Der Streit um die Sicherheit in Stadien

Stimmungsboykott gegen Ganzkörperkontrolle

Am 12. Dezember soll über das Sicherheitskonzept der DFL abgestimmt werden. Fans und Ultras wollen es nicht einfach hinnehmen.

Das eigene Banner abzufackeln, noch dazu bei einer Aktion für das kontrollierte Abbrennen von Pyrotechnik, ist normalerweise schon an Peinlichkeit kaum zu übertreffen – passiert dies jedoch ausgerechnet kurz vor einer Abstimmung, deren Ergebnis weitreichende Konsequenzen für die Ultra- und Fußballfan-Szene haben kann, sind die Folgen möglicherweise drastischer als nur Blamage, Scham und Ansehensverlust.

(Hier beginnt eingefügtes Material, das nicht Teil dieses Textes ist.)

MapMan bin: Protein homeostasis > protein quality control > ER Quality Control (ERQC) machinery > calnexin/calreticulin chaperone system > CNX-CRT cycle
Species: Solanum lycopersicum
Database: MapMan bin assignment (MapMan store resource 539)
Identifier: 19.1.1.1.1
Parent terms: is a Protein homeostasis > protein quality control > ER Quality Control (ERQC) machinery > calnexin/calreticulin chaperone system
Child terms with annotated genes: Protein homeostasis > protein quality control > ER Quality Control (ERQC) machinery > calnexin/calreticulin chaperone system > CNX-CRT cycle > membrane-anchored lectin chaperone (CNX) (2); Protein homeostasis > protein quality control > ER Quality Control (ERQC) machinery > calnexin/calreticulin chaperone system > CNX-CRT cycle > ER luminal lectin chaperone (CRT) (3)

Protein homeostasis > protein quality control > ER Quality Control (ERQC) machinery > calnexin/calreticulin chaperone system > CNX-CRT cycle > membrane-anchored lectin chaperone (CNX) (2):
CNX61.0 LOC101247033

Protein homeostasis > protein quality control > ER Quality Control (ERQC) machinery > calnexin/calreticulin chaperone system > CNX-CRT cycle > ER luminal lectin chaperone (CRT) (3):
- LOC101262304 (calreticulin-3-like)
- LOC101248677 (calreticulin-3)
- LOC101246093 (calreticulin)
Organism: Rattus norvegicus (translated from human by orthology)

Regulation collected from pathway and interaction resources:
1. Signalling regulators without a cited paper, each activates [this gene product]: A6JTK7 [HPMR, Wang]; A6K8V8 [Cui2007, Wang]
2. Creb1 (Cyclic AMP-responsive element-binding protein 1) induces transcription of [this gene product] [RegNetwork, TRED, TRRUST, DoRothEA confidence A; PMID 10520459]
3. Sp1 (Transcription factor Sp1) induces transcription of [this gene product] [RegNetwork, TRED, TRRUST, DoRothEA confidence A; PMID 10520459]
4. Tfap2a induces transcription of [this gene product] [RegNetwork, TRED, TRRUST, DoRothEA confidence A; PMID 10520459]
5. Binding partners, no direction known: A6HTK6 [HPRD, SPIKE; PMID 15525470, 17145710]; Abr [HPRD, SPIKE; PMID 15525470, 17145710]; Adra1b [HINT, HPRD; PMID 12888550, 14645668, 15525470]; Flnc [HPRD, SPIKE; PMID 15525470, 17145710]

Target: Adra1a
Identifier: P43140
Protein name: Alpha-1A adrenergic receptor
3. Ap4A synthetase, EC 2.7.7
   2 ATP + H+ -> P1,P4-Bis(5'-adenosyl) tetraphosphate + Diphosphate  (cytosol)
   Genes: WP_042345460.1

4. Ap4A hydrolase, EC 3.6.1.41
   P1,P4-Bis(5'-adenosyl) tetraphosphate + H2O -> 2 ADP + 2 H+  (cytosol)

5. ATP amine hydrolysis (spontaneous), EC 3.5.4.18
   ATP + H+ + H2O -> ITP + Ammonium  (cytosol)
   Genes: spontaneous

6. Nucleoside-triphosphatase (ITP), EC 3.6.1.5
   H2O + ITP -> H+ + IDP + Phosphate  (cytosol)
   Genes: WP_042343438.1

7. Nucleoside triphosphate pyrophosphorylase (itp), EC 3.6.1.8
   H2O + ITP -> H+ + IMP + Diphosphate  (cytosol)
   Genes: WP_042007976.1 or WP_042342996.1

8. 5'-nucleotidase (IMP), EC 3.1.3.5
   H2O + IMP -> Inosine + Phosphate  (cytosol)
   Genes: surE or WP_042343013.1

9. Purine-nucleoside phosphorylase (Inosine), EC 2.4.2.15
   Inosine + Phosphate <-> Hypoxanthine + Alpha-D-Ribose 1-phosphate  (cytosol)
   Genes: ACF3OB_RS01820 or ACF3OB_RS08845

10. Purine-nucleoside phosphorylase (Deoxyinosine), EC 2.4.2.4
   Deoxyinosine + Phosphate <-> 2-Deoxy-D-ribose 1-phosphate + Hypoxanthine  (cytosol)
   Genes: ACF3OB_RS01820 or ACF3OB_RS08845

11. Deoxyuridine phosphorylase, EC 2.4.2.4
   Deoxyuridine + Phosphate <-> 2-Deoxy-D-ribose 1-phosphate + Uracil  (cytosol)
   Genes: ACF3OB_RS01820

12. Purine-nucleoside phosphorylase (Deoxyadenosine), EC 2.4.2.1
   Deoxyadenosine + Phosphate <-> 2-Deoxy-D-ribose 1-phosphate + Adenine  (cytosol)
   Genes: ACF3OB_RS01820 or ACF3OB_RS08845

13. Purine-nucleoside phosphorylase (Deoxyguanosine), EC 2.4.2.4
   Deoxyguanosine + Phosphate <-> 2-Deoxy-D-ribose 1-phosphate + Guanine  (cytosol)
   Genes: ACF3OB_RS01820 or ACF3OB_RS08845

14. Guanine phosphoribosyltransferase, EC 2.4.2.8
   Guanine + 5-Phospho-alpha-D-ribose 1-diphosphate -> GMP + Diphosphate  (cytosol)
   Genes: WP_042344207.1

15. Guanylate kinase (GMP:ATP), EC 2.7.4.8
   ATP + GMP <-> ADP + GDP  (cytosol)
   Genes: WP_042345234.1

16. 5'-nucleotidase (GMP), EC 3.1.3.5
   GMP + H2O -> Guanosine + Phosphate  (cytosol)
   Genes: surE or WP_042343013.1 or WP_042343874.1

17. Purine-nucleoside phosphorylase (Guanosine), EC 2.4.2.15
   Guanosine + Phosphate <-> Guanine + Alpha-D-Ribose 1-phosphate  (cytosol)
   Genes: ACF3OB_RS01820 or ACF3OB_RS08845

18. Purine-nucleoside phosphorylase (Adenosine), EC 2.4.2.1
   Adenosine + Phosphate <-> Adenine + Alpha-D-Ribose 1-phosphate  (cytosol)
   Genes: ACF3OB_RS01820 or ACF3OB_RS08845

19. Adenine phosphoribosyltransferase, EC 2.4.2.8
   Adenine + 5-Phospho-alpha-D-ribose 1-diphosphate -> AMP + Diphosphate  (cytosol)
   Genes: WP_042344207.1

20. Purine-nucleoside phosphorylase (Xanthosine), EC 2.4.2.1
   Phosphate + Xanthosine <-> Alpha-D-Ribose 1-phosphate + Xanthine  (cytosol)
   Genes: ACF3OB_RS01820 or ACF3OB_RS08845

21. Uracil phosphoribosyltransferase, EC 2.4.2.9
   5-Phospho-alpha-D-ribose 1-diphosphate + Uracil -> Diphosphate + UMP  (cytosol)
   Genes: WP_042008100.1 or pyrR or upp

22. 5'-nucleotidase (UMP), EC 3.1.3.5
   H2O + UMP -> Phosphate + Uridine  (cytosol)
   Genes: surE or WP_042343013.1 or WP_042343874.1

23. Uridine kinase  ATPUridine, EC 2.7.1.48
   ATP + Uridine -> ADP + H+ + UMP  (cytosol)
   Genes: udk

24. UMP kinase, EC 2.7.4.4
   ATP + UMP <-> ADP + UDP  (cytosol)
   Genes: pyrH or WP_042343025.1 or WP_082024979.1

25. Uridine kinase (GTP:Uridine), EC 2.7.1.48
   GTP + Uridine -> GDP + H+ + UMP  (cytosol)
   Genes: udk

26. CMP nucleosidase, EC 3.2.2.10
   CMP + H2O -> Cytosine + Alpha-D-Ribose 5-phosphate  (cytosol)

27. Cytosine deaminase, EC 3.5.4.1
   Cytosine + H+ + H2O -> Ammonium + Uracil  (cytosol)
   Genes: WP_042344554.1

28. Cytidylate kinase (CMP), EC 2.7.4.25
   ATP + CMP <-> ADP + CDP  (cytosol)
   Genes: WP_042343025.1 or WP_082024979.1

29. Nucleoside-diphosphate kinase (ATP:CDP), EC 2.7.4.6
   ATP + CDP <-> ADP + CTP  (cytosol)
   Genes: WP_042344206.1

30. Nucleoside-triphosphatase (CTP), EC 3.6.1.5
   CTP + H2O -> CDP + H+ + Phosphate  (cytosol)
   Genes: WP_042343438.1

31. Pyruvate kinase(4), EC 2.7.1.40
   CDP + H+ + Phosphoenolpyruvate -> CTP + Pyruvate  (cytosol)
   Genes: pyk

32. Nucleoside triphosphate pyrophosphorylase (ctp), EC 3.6.1.8
   CTP + H2O -> CMP + H+ + Diphosphate  (cytosol)
   Genes: WP_042342996.1

33. Ribonucleoside triphosphate reductase  CTP, EC 1.17.4.2
   CTP + Reduced thioredoxin -> DCTP + H2O + Oxidized thioredoxin  (cytosol)
   Genes: WP_042343922.1

34. Nucleoside-diphosphate kinase (ATP:dCDP), EC 2.7.4.6
   ATP + DCDP <-> ADP + DCTP  (cytosol)
   Genes: WP_042344206.1

35. Nucleoside triphosphate pyrophosphorylase (dctp), EC 3.6.1.65
   DCTP + H2O -> DCMP + H+ + Diphosphate  (cytosol)
   Genes: WP_042342996.1

36. Cytidylate kinase (dCMP), EC 2.7.4.25
   ATP + DCMP <-> ADP + DCDP  (cytosol)
   Genes: WP_042343025.1

37. 5'-nucleotidase (dCMP), EC 3.1.3.89
   DCMP + H2O -> Deoxycytidine + Phosphate  (cytosol)
   Genes: surE or WP_042343874.1

38. Deoxycytidine deaminase, EC 3.5.4.5
   Deoxycytidine + H+ + H2O -> Deoxyuridine + Ammonium  (cytosol)
   Genes: cdd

Die Chosen Few hatten beim Auswärtsspiel des HSV in Düsseldorf eigentlich nur mit einigen Bengalos ein Pyro-Intro machen wollen. Ein Spruchband mit der Aufschrift »Lasst uns ein Spiel spielen« fing dabei jedoch ebenso Feuer wie das Auswärtsbanner der Gruppe, das komplett abbrannte. Das Spiel konnte daraufhin erst mit fünfminütiger Verspätung angepfiffen werden.
Dass die Chosen Few – eigentlich eine Gruppe, die sich durch Aktionen wie die besonders ausgefeilte Choreographie zum 125jährigen Vereinsjubiläum, für die 45 000 Doppelhalter angefertigt wurden, einen guten Ruf erarbeitet hat – nun Spott und Häme der gegnerischen Fans über sich ergehen lassen muss, wäre für sie schon schlimm genug.

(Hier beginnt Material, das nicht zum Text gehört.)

# Butanoate metabolism - Citrobacter telavivensis
KEGG pathway ctel00650
Organism: Citrobacter telavivensis (Prokaryotes > Bacteria > Enterobacteria > Citrobacter)
Class: Metabolism > Carbohydrate metabolism

## GABA (gamma-Aminobutyrate) shunt (module M00027, partly present)
Step 1: L-Glutamate => 4-Aminobutanoate. Reaction R00261. No gene of this genome is placed on this step.
Step 2: 4-Aminobutanoate <=> Succinate semialdehyde. 4-Aminobutanoate + 2-Oxoglutarate <=> Succinate semialdehyde + L-Glutamate (R01648, EC 2.6.1.19). Catalysed by 4-aminobutyrate aminotransferase: GBC03_02935; 4-aminobutyrate aminotransferase / (S)-3-amino-2-methylpropionate transaminase / 5-aminovalerate transaminase: gabT (GBC03_10265).
Step 3: Succinate semialdehyde => Succinate. Succinate semialdehyde + NAD+ + H2O <=> Succinate + NADH + H+ (R00713, EC 1.2.1.16, 1.2.1.24). Catalysed by succinate-semialdehyde dehydrogenase / glutarate-semialdehyde dehydrogenase: gabD (GBC03_10270), GBC03_28395; succinate-semialdehyde dehydrogenase: GBC03_17650. Alternatively: Succinate semialdehyde + NADP+ + H2O <=> Succinate + NADPH + H+ (R00714, EC 1.2.1.16, 1.2.1.79). Catalysed by succinate-semialdehyde dehydrogenase / glutarate-semialdehyde dehydrogenase: gabD, GBC03_28395; succinate-semialdehyde dehydrogenase: GBC03_17650.

## Further reactions
  Acetyl-CoA <=> Acetoacetyl-CoA. 2 Acetyl-CoA <=> CoA + Acetoacetyl-CoA (R00238, EC 2.3.1.9). Catalysed by acetyl-CoA C-acetyltransferase: GBC03_02750, GBC03_09370, GBC03_13195.
  (S)-3-Hydroxy-3-methylglutaryl-CoA => Acetoacetate + Acetyl-CoA. (S)-3-Hydroxy-3-methylglutaryl-CoA <=> Acetyl-CoA + Acetoacetate (R01360, EC 4.1.3.4). Catalysed by hydroxymethylglutaryl-CoA lyase: GBC03_08125.
  Acetoacetyl-CoA <=> Acetoacetate. Acetoacetyl-CoA + Acetate <=> Acetoacetate + Acetyl-CoA (R01359, EC 2.8.3.8). Catalysed by acetate CoA/acetoacetate CoA-transferase alpha subunit: atoD (GBC03_02740), atoD (GBC03_13210); acetate CoA/acetoacetate CoA-transferase beta subunit: GBC03_02745, GBC03_13205; acetate CoA-transferase: GBC03_18530.
  Succinate <=> Fumarate. Quinone + Succinate <=> Hydroquinone + Fumarate (R02164, EC 1.3.5.1). Catalysed by succinate dehydrogenase flavoprotein subunit: sdhA (GBC03_22380); succinate dehydrogenase iron-sulfur subunit: sdhB (GBC03_22375); succinate dehydrogenase cytochrome b subunit: sdhC (GBC03_22390); succinate dehydrogenase membrane anchor subunit: sdhD (GBC03_22385); succinate dehydrogenase flavoprotein subunit: frdA (GBC03_07255); succinate dehydrogenase iron-sulfur subunit: GBC03_07250; succinate dehydrogenase subunit C: frdC (GBC03_07245); succinate dehydrogenase subunit D: frdD (GBC03_07240).
  (R)-Malate <=> Pyruvate. (R)-Malate + NAD+ <=> Pyruvate + CO2 + NADH + H+ (R00215, EC 1.1.1.83). Catalysed by tartrate dehydrogenase/decarboxylase / D-malate dehydrogenase: GBC03_15745.
  Pyruvate => Acetyl-CoA. Acetyl-CoA + Formate <=> CoA + Pyruvate (R00212, EC 2.3.1.54). Catalysed by formate C-acetyltransferase: pflB (GBC03_20985), tdcE (GBC03_27715).
  Pyruvate => (S)-2-Acetolactate. (S)-2-Acetolactate + CO2 <=> 2 Pyruvate (R00226, EC 2.2.1.6). Catalysed by acetolactate synthase I/II/III large subunit: ilvB (GBC03_04200), GBC03_04630, ilvI (GBC03_25450); acetolactate synthase I/III small subunit: ilvN (GBC03_04195), ilvN (GBC03_25445); acetolactate synthase II small subunit: ilvM (GBC03_04635).
  (R)-Acetoin <=> (R,R)-Butane-2,3-diol. (R,R)-Butane-2,3-diol + NAD+ <=> (R)-Acetoin + NADH + H+ (R02946, EC 1.1.1.4). Catalysed by meso-butanediol dehydrogenase / (S,S)-butanediol dehydrogenase / diacetyl reductase: GBC03_23065.
  Diacetyl => (R)-Acetoin. (R)-Acetoin + NAD+ <=> Diacetyl + NADH + H+ (R02855, EC 1.1.1.303). Catalysed by meso-butanediol dehydrogenase / (S,S)-butanediol dehydrogenase / diacetyl reductase: GBC03_23065.
  Diacetyl => (S)-Acetoin. Diacetyl + NADH + H+ <=> (S)-Acetoin + NAD+ (R09078, EC 1.1.1.304). Catalysed by meso-butanediol dehydrogenase / (S,S)-butanediol dehydrogenase / diacetyl reductase: GBC03_23065.
  (S)-Acetoin <=> (S,S)-Butane-2,3-diol. (S,S)-Butane-2,3-diol + NAD+ <=> (S)-Acetoin + NADH + H+ (R03707, EC 1.1.1.76). Catalysed by meso-butanediol dehydrogenase / (S,S)-butanediol dehydrogenase / diacetyl reductase: GBC03_23065.
  Pyruvate => Acetyl-CoA. 2 Reduced ferredoxin + Acetyl-CoA + CO2 + 2 H+ <=> 2 Oxidized ferredoxin + Pyruvate + CoA (R01196, EC 1.2.7.1). Catalysed by pyruvate-ferredoxin/flavodoxin oxidoreductase: nifJ (GBC03_16805).
  Butanal => Butanoyl-CoA. Butanal + CoA + NAD+ <=> Butanoyl-CoA + NADH + H+ (R01172, EC 1.2.1.10). Catalysed by acetaldehyde dehydrogenase / alcohol dehydrogenase: adhE (GBC03_16290).
  Butanoyl-CoA <=> Butanoic acid. Butanoyl-CoA + Acetate <=> Butanoic acid + Acetyl-CoA (R01179, EC 2.8.3.8). Catalysed by acetate CoA/acetoacetate CoA-transferase alpha subunit: atoD; acetate CoA/acetoacetate CoA-transferase beta subunit: GBC03_02745, GBC03_13205; acetate CoA-transferase: GBC03_18530.
  Crotonoyl-CoA <=> (S)-3-Hydroxybutanoyl-CoA. (S)-3-Hydroxybutanoyl-CoA <=> Crotonoyl-CoA + H2O (R03026, EC 4.2.1.17). Catalysed by 3-hydroxyacyl-CoA dehydrogenase / enoyl-CoA hydratase / 3-hydroxybutyryl-CoA epimerase: fadJ (GBC03_12650); 3-hydroxyacyl-CoA dehydrogenase / enoyl-CoA hydratase / 3-hydroxybutyryl-CoA epimerase / enoyl-CoA isomerase: fadB (GBC03_05055).
  (S)-3-Hydroxybutanoyl-CoA <=> Acetoacetyl-CoA. (S)-3-Hydroxybutanoyl-CoA + NAD+ <=> Acetoacetyl-CoA + NADH + H+ (R01975, EC 1.1.1.35). Catalysed by 3-hydroxyacyl-CoA dehydrogenase / enoyl-CoA hydratase / 3-hydroxybutyryl-CoA epimerase: fadJ; 3-hydroxyacyl-CoA dehydrogenase / enoyl-CoA hydratase / 3-hydroxybutyryl-CoA epimerase / enoyl-CoA isomerase: fadB.
  (S)-3-Hydroxybutanoyl-CoA <=> (R)-3-Hydroxybutanoyl-CoA (R03276, EC 5.1.2.3). Catalysed by 3-hydroxyacyl-CoA dehydrogenase / enoyl-CoA hydratase / 3-hydroxybutyryl-CoA epimerase: fadJ; 3-hydroxyacyl-CoA dehydrogenase / enoyl-CoA hydratase / 3-hydroxybutyryl-CoA epimerase / enoyl-CoA isomerase: fadB.
  4-Hydroxybutanoic acid <=> Succinate semialdehyde. 4-Hydroxybutanoic acid + NAD+ <=> Succinate semialdehyde + NADH + H+ (R01644, EC 1.1.1.61). Catalysed by 4-hydroxybutyrate dehydrogenase / sulfolactaldehyde 3-reductase: yihU (GBC03_05230).
  Glutaconyl-1-CoA => Crotonoyl-CoA. Glutaconyl-1-CoA <=> Crotonoyl-CoA + CO2 (R03028, EC 1.3.8.6, 7.2.4.5). Catalysed by carboxybiotin decarboxylase: madB (GBC03_24685).
  meso-2,3-Butanediol <=> (R)-Acetoin. meso-2,3-Butanediol + NAD+ <=> (R)-Acetoin + NADH + H+ (R10505, EC 1.1.1.-). Catalysed by meso-butanediol dehydrogenase / (S,S)-butanediol dehydrogenase / diacetyl reductase: GBC03_23065.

Aber mit ihrer Aktion haben die HSV-Anhänger überdies der gesamten deutschen Ultra-Bewegung geschadet. Ein Brand in einem Stadion gehört zu den Horrorszenarien, die Gegner immer wieder als mögliche Konsequenz ausmalen, wenn es um Pyrotechnik geht. Der Vorfall wird sicherlich auch am 12. Dezember eine Rolle spielen, denn dann steht die Abstimmung über das DFL-Konzept »Sicheres Stadionerlebnis« an. Die Deutsche Fußball-Liga will an diesem Tag zahlreiche Maßnahmen beschließen, die nicht nur Ultras, sondern auch ganz normale Fans betreffen und in ihren Persönlichkeitsrechten stark einschränken könnten. Dazu gehören auch die sogenannten Vollkontrollen, ein euphemistischer Ausdruck für Ganzkörperdurchsuchungen. Die DFL möchte die Vereine zwingen, Container an den Eingängen aufzubauen, in denen als Sicherheitsrisiko geltende Fans Leibesvisitationen unterzogen werden können. Am 10. November waren beim Spiel Bayern gegen Frankfurt bereits Eintracht-Fans in zwei eigens aufgebauten Zelten körperlich durchsucht worden – obwohl es sich nicht um ein sogenanntes Risikospiel handelte. Die Arbeitsgemeinschaft Fananwälte nannte dieses Vorgehen einen rechtswidrigen »Eingriff in die Grundrechte«, die Frankfurter Fanbeauftragten bezeichneten es als »unangemessen sowie massiv überzogen«. Rund 250 Frankfurter Fans hatten überdies aus Protest auf den Stadionbesuch verzichtet.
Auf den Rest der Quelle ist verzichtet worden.